Marine Unit (Australian Border Force)

The Marine Unit, formerly the Australian Customs Service National Marine Unit, is a division of the Australian Border Force which acts as a Coast Guard in guarding Australia's coast. The Marine Unit focuses on surveillance and response activities within the Australian Economic Exclusion Zone (EEZ), and the operation and training of ships and crews to do so.

Operations

The CMU and the Border Protection Division (formerly known as Coastwatch) make up the Customs contribution to Maritime Border Command, a joint command with the Australian Defence Force and incorporating assets from the Australian Fisheries Management Authority, the Australian Quarantine and Inspection Service, and state-level agencies. Maritime Border Command is responsible for protecting Australia's maritime areas, offshore assets, and external territories from threats, including the exploitation of natural resources, people smuggling, importation or exportation of drugs and other illegal items, piracy, and terrorism.

Ships

The primary vessels operated by the CMU until 2013 were eight Bay-class patrol boats. The 38-metre (125 ft) oceangoing patrol boats (ACVs Roebuck Bay, Holdfast Bay, Botany Bay, Hervey Bay, Corio Bay, Arnhem Bay, Dame Roma Mitchell, and Storm Bay) are used to patrol the northern extension of the Australian EEZ and Australia's offshore territories. These vessels were due to be replaced in 2010, but it was not until June of that year that a request for tender was issued for eight larger patrol boats designated the Cape class, which entered service in 2013.[1][2]
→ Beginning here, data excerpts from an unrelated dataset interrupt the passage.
Reductive pentose phosphate cycle (Calvin cycle) (module M00165, complete in this genome):
1) CO2 + D-Ribulose 1,5-bisphosphate => 3-Phospho-D-glycerate. D-Ribulose 1,5-bisphosphate + CO2 + H2O <=> 2 3-Phospho-D-glycerate (R00024, EC 4.1.1.39). Catalysed by ribulose-bisphosphate carboxylase large chain: 118042595, 118045964, 118058060, rbcL (4178172); ribulose-bisphosphate carboxylase small chain: 118029738, 118051575, 118055981.
2) 3-Phospho-D-glycerate <=> 3-Phospho-D-glyceroyl phosphate. ATP + 3-Phospho-D-glycerate <=> ADP + 3-Phospho-D-glyceroyl phosphate (R01512, EC 2.7.2.3). Catalysed by phosphoglycerate kinase: 118043073, 118043074, 118045925, 118055740, 118055741.
3) 3-Phospho-D-glyceroyl phosphate <=> D-Glyceraldehyde 3-phosphate. D-Glyceraldehyde 3-phosphate + Orthophosphate + NAD+ <=> 3-Phospho-D-glyceroyl phosphate + NADH + H+ (R01061, EC 1.2.1.12). Catalysed by glyceraldehyde 3-phosphate dehydrogenase (phosphorylating): 118042841, 118043079, 118044736, 118048822, 118053494, 118055744, 118057607. Alternatively: D-Glyceraldehyde 3-phosphate + Orthophosphate + NADP+ <=> 3-Phospho-D-glyceroyl phosphate + NADPH + H+ (R01063, EC 1.2.1.13). Catalysed by glyceraldehyde-3-phosphate dehydrogenase (NADP+) (phosphorylating): 118041836, 118042057, 118044122, 118061901.
4) D-Glyceraldehyde 3-phosphate <=> Glycerone phosphate (R01015, EC 5.3.1.1). Catalysed by triosephosphate isomerase (TIM): 118028015, 118040503, 118052289, 118053720, 118058775, 118059717.
5) D-Glyceraldehyde 3-phosphate + Glycerone phosphate <=> D-Fructose 1,6-bisphosphate. D-Fructose 1,6-bisphosphate <=> Glycerone phosphate + D-Glyceraldehyde 3-phosphate (R01068, EC 4.1.2.13). Catalysed by fructose-bisphosphate aldolase, class I: 118029467, 118037650, 118039694, 118039882, 118049051, 118050602, 118051590, 118057892, 118058968, 118063117.
6) D-Fructose 1,6-bisphosphate => D-Fructose 6-phosphate. D-Fructose 1,6-bisphosphate + H2O <=> D-Fructose 6-phosphate + Orthophosphate (R00762, EC 3.1.3.11). Catalysed by fructose-1,6-bisphosphatase I: 118036145, 118037544, 118037545, 118041449, 118062250.
7) D-Fructose 6-phosphate + D-Glyceraldehyde 3-phosphate <=> D-Erythrose 4-phosphate + D-Xylulose 5-phosphate (R01067, EC 2.2.1.1). Catalysed by transketolase: 118041315, 118042218, 118059789.
8) D-Erythrose 4-phosphate + Glycerone phosphate => Sedoheptulose 1,7-bisphosphate. Sedoheptulose 1,7-bisphosphate <=> Glycerone phosphate + D-Erythrose 4-phosphate (R01829, EC 4.1.2.13). Catalysed by fructose-bisphosphate aldolase, class I: 118029467, 118037650, 118039694, 118039882, 118049051, 118050602, 118051590, 118057892, 118058968, 118063117.
9) From the product of step 7: D-Erythrose 4-phosphate + D-Fructose 6-phosphate <=> Sedoheptulose 7-phosphate + D-Glyceraldehyde 3-phosphate. Sedoheptulose 7-phosphate + D-Glyceraldehyde 3-phosphate <=> D-Erythrose 4-phosphate + D-Fructose 6-phosphate (R08575, EC 2.2.1.2). Catalysed by transaldolase: 118035986, 118042699, 118054409.
10) From the product of step 8: Sedoheptulose 1,7-bisphosphate => Sedoheptulose 7-phosphate. Sedoheptulose 1,7-bisphosphate + H2O <=> Sedoheptulose 7-phosphate + Orthophosphate (R01845, EC 3.1.3.37). Catalysed by sedoheptulose-bisphosphatase: 118052311, 118059631.
11) Sedoheptulose 7-phosphate + D-Glyceraldehyde 3-phosphate <=> D-Ribose 5-phosphate + D-Xylulose 5-phosphate (R01641, EC 2.2.1.1). Catalysed by transketolase: 118041315, 118042218, 118059789.
12) D-Ribose 5-phosphate <=> D-Ribulose 5-phosphate (R01056, EC 5.3.1.6). Catalysed by ribose 5-phosphate isomerase A: 118039867, 118040787, 118044052, 118045334, 118046356, 118051518, 118053109, 118053110.
13) From the product of step 11: D-Xylulose 5-phosphate <=> D-Ribulose 5-phosphate. D-Ribulose 5-phosphate <=> D-Xylulose 5-phosphate (R01529, EC 5.1.3.1). Catalysed by ribulose-phosphate 3-epimerase: 118033380, 118063477.
14) D-Ribulose 5-phosphate => D-Ribulose 1,5-bisphosphate. ATP + D-Ribulose 5-phosphate <=> ADP + D-Ribulose 1,5-bisphosphate (R01523, EC 2.7.1.19). Catalysed by phosphoribulokinase: 118028672.

Photorespiration (module M00532, complete in this genome):
1) D-Ribulose 1,5-bisphosphate => 2-Phosphoglycolate + 3-Phospho-D-glycerate. D-Ribulose 1,5-bisphosphate + Oxygen <=> 3-Phospho-D-glycerate + 2-Phosphoglycolate (R03140, EC 4.1.1.39). Catalysed by ribulose-bisphosphate carboxylase large chain: 118042595, 118045964, 118058060, rbcL; ribulose-bisphosphate carboxylase small chain: 118029738, 118051575, 118055981.
2) 2-Phosphoglycolate => Glycolate. 2-Phosphoglycolate + H2O <=> Glycolate + Orthophosphate (R01334, EC 3.1.3.18). Catalysed by phosphoglycolate phosphatase: 118036604, 118043152, 118055804.
3) Glycolate + Oxygen <=> Glyoxylate + Hydrogen peroxide (R00475, EC 1.1.3.15). Catalysed by (S)-2-hydroxy-acid oxidase: 118030402, 118038000, 118038001, 118038002, 118038161, 118038335.
4) Hydrogen peroxide => Oxygen. 2 Hydrogen peroxide <=> Oxygen + 2 H2O (R00009, EC 1.11.1.6). Catalysed by catalase: 118029955, 118042081, 118061924.
5) From the product of step 3: Glyoxylate + L-Glutamate => 2-Oxoglutarate + Glycine. Glycine + 2-Oxoglutarate <=> Glyoxylate + L-Glutamate (R00372, EC 2.6.1.4, 2.6.1.44). Catalysed by alanine-glyoxylate transaminase / (R)-3-amino-2-methylpropionate-pyruvate transaminase: 118035601, 118043619, 118048146; alanine-glyoxylate transaminase / serine-glyoxylate transaminase / serine-pyruvate transaminase: 118033013, 118035180; glutamate--glyoxylate aminotransferase: 118037955, 118045367.
Alternative to step 5: Glyoxylate => Glycine. L-Alanine + Glyoxylate <=> Pyruvate + Glycine (R00369, EC 2.6.1.44). Catalysed by alanine-glyoxylate transaminase / (R)-3-amino-2-methylpropionate-pyruvate transaminase: 118035601, 118043619, 118048146; alanine-glyoxylate transaminase / serine-glyoxylate transaminase / serine-pyruvate transaminase: 118033013, 118035180; glutamate--glyoxylate aminotransferase: 118037955, 118045367.
6) Glycine => L-Serine. 5,10-Methylenetetrahydrofolate + Glycine + H2O <=> Tetrahydrofolate + L-Serine (R00945, EC 2.1.2.1). Catalysed by glycine hydroxymethyltransferase: 118029336, 118030822, 118031297, 118041724, 118042329, 118045124, 118048709, 118055210, 118060215.
7) L-Serine + Glyoxylate <=> Hydroxypyruvate + Glycine (R00588, EC 2.6.1.45). Catalysed by alanine-glyoxylate transaminase / serine-glyoxylate transaminase / serine-pyruvate transaminase: 118033013, 118035180.
8) Hydroxypyruvate => D-Glycerate. D-Glycerate + NAD+ <=> Hydroxypyruvate + NADH + H+ (R01388, EC 1.1.1.29, 1.1.1.81). Catalysed by glycerate dehydrogenase: 118040445; glyoxylate/hydroxypyruvate reductase: 118033788, 118038103, 118041265, 118041916, 118042289, 118042290, 118042292. Alternatively: D-Glycerate + NADP+ <=> Hydroxypyruvate + NADPH + H+ (R01392, EC 1.1.1.79, 1.1.1.81). Catalysed by glyoxylate/hydroxypyruvate reductase: 118033788, 118038103, 118041265, 118041916, 118042289, 118042290, 118042292; glyoxylate/succinic semialdehyde reductase: 118031015, 118053011.
9) D-Glycerate => 3-Phospho-D-glycerate. ATP + D-Glycerate <=> ADP + 3-Phospho-D-glycerate (R01514, EC 2.7.1.31). Catalysed by D-glycerate 3-kinase: 118037975.
10) From the product of step 7: Glycine => Ammonia. Glycine + Tetrahydrofolate + NAD+ <=> 5,10-Methylenetetrahydrofolate + Ammonia + CO2 + NADH + H+ (R01221, EC 1.4.1.27). Catalysed by glycine cleavage system P protein (glycine dehydrogenase): 118030795; dihydrolipoyl dehydrogenase: 118046482, 118062423, 118062478; glycine cleavage system T protein (aminomethyltransferase): 118059257, 118061376; glycine cleavage system H protein: 118028308, 118039289, 118051758, 118060635.

Pentose phosphate pathway (Pentose phosphate cycle) (module M00004, complete in this genome):
1) beta-D-Glucose 6-phosphate => D-Glucono-1,5-lactone 6-phosphate. beta-D-Glucose 6-phosphate + NADP+ <=> D-Glucono-1,5-lactone 6-phosphate + NADPH + H+ (R02736, EC 1.1.1.363, 1.1.1.49). Catalysed by glucose-6-phosphate 1-dehydrogenase: 118043007, 118046130, 118046894, 118054473, 118058125, 118060900. Alternatively: beta-D-Glucose 6-phosphate + NAD+ <=> D-Glucono-1,5-lactone 6-phosphate + NADH + H+ (R10907, EC 1.1.1.363). Catalysed by glucose-6-phosphate 1-dehydrogenase: 118043007, 118046130, 118046894, 118054473, 118058125, 118060900.
2) D-Glucono-1,5-lactone 6-phosphate => 6-Phospho-D-gluconate. D-Glucono-1,5-lactone 6-phosphate + H2O <=> 6-Phospho-D-gluconate (R02035, EC 3.1.1.31). Catalysed by 6-phosphogluconolactonase: 118043279, 118046698, 118057086, 118057087, 118062396.
3) 6-Phospho-D-gluconate => D-Ribulose 5-phosphate. 6-Phospho-D-gluconate + NADP+ <=> D-Ribulose 5-phosphate + CO2 + NADPH + H+ (R01528, EC 1.1.1.44). Catalysed by 6-phosphogluconate dehydrogenase: 118030134, 118033820, 118034952, 118039032, 118039033, 118039034, 118039987, 118051290. Alternatively: 6-Phospho-D-gluconate + NAD+ <=> D-Ribulose 5-phosphate + CO2 + NADH + H+ (R10221, EC 1.1.1.343). Catalysed by 6-phosphogluconate dehydrogenase: 118030134, 118033820, 118034952, 118039032, 118039033, 118039034, 118039987, 118051290.
4) D-Ribulose 5-phosphate <=> D-Xylulose 5-phosphate. Reaction R01529 (118033380, 118063477), as in step 13 of module M00165.
5) From the product of step 3: D-Ribulose 5-phosphate <=> D-Ribose 5-phosphate. Reaction R01056 (118039867, 118040787, 118044052, 118045334, 118046356, 118051518, 118053109, 118053110), as in step 12 of module M00165.
6) D-Ribose 5-phosphate + D-Xylulose 5-phosphate <=> Sedoheptulose 7-phosphate + D-Glyceraldehyde 3-phosphate. Reaction R01641 (118041315, 118042218, 118059789), as in step 11 of module M00165.
7) Sedoheptulose 7-phosphate + D-Glyceraldehyde 3-phosphate <=> D-Erythrose 4-phosphate + D-Fructose 6-phosphate. Reaction R08575 (118035986, 118042699, 118054409), as in step 9 of module M00165.
8) D-Erythrose 4-phosphate + D-Xylulose 5-phosphate <=> D-Fructose 6-phosphate + D-Glyceraldehyde 3-phosphate. Reaction R01067 (118041315, 118042218, 118059789), as in step 7 of module M00165.
9) D-Fructose 6-phosphate <=> alpha-D-Glucose 6-phosphate. alpha-D-Glucose 6-phosphate <=> D-Fructose 6-phosphate (R13199, EC 5.3.1.9). Catalysed by glucose-6-phosphate isomerase: 118031567, 118039944.
10) alpha-D-Glucose 6-phosphate <=> beta-D-Glucose 6-phosphate (R02739, EC 5.3.1.9). Catalysed by glucose-6-phosphate isomerase: 118031567, 118039944.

Several larger vessels were chartered by the CMU to supplement the Bay class boats in the patrol and protection roles.

The 98-metre (322 ft) trimaran ACV Triton operated in northern waters in an individual capacity, but was capable of being used as a command vessel for Maritime Border Command operations. ACV Triton has been retired from Australian service and was listed for sale in October 2018 [3]

ACV Ashmore Guardian was a 35-metre (115 ft) vessel converted to patrol and monitor the Ashmore and Cartier Islands and their attached marine reserves. It has been transferred to Papua New Guinea as the Niugini Guardian.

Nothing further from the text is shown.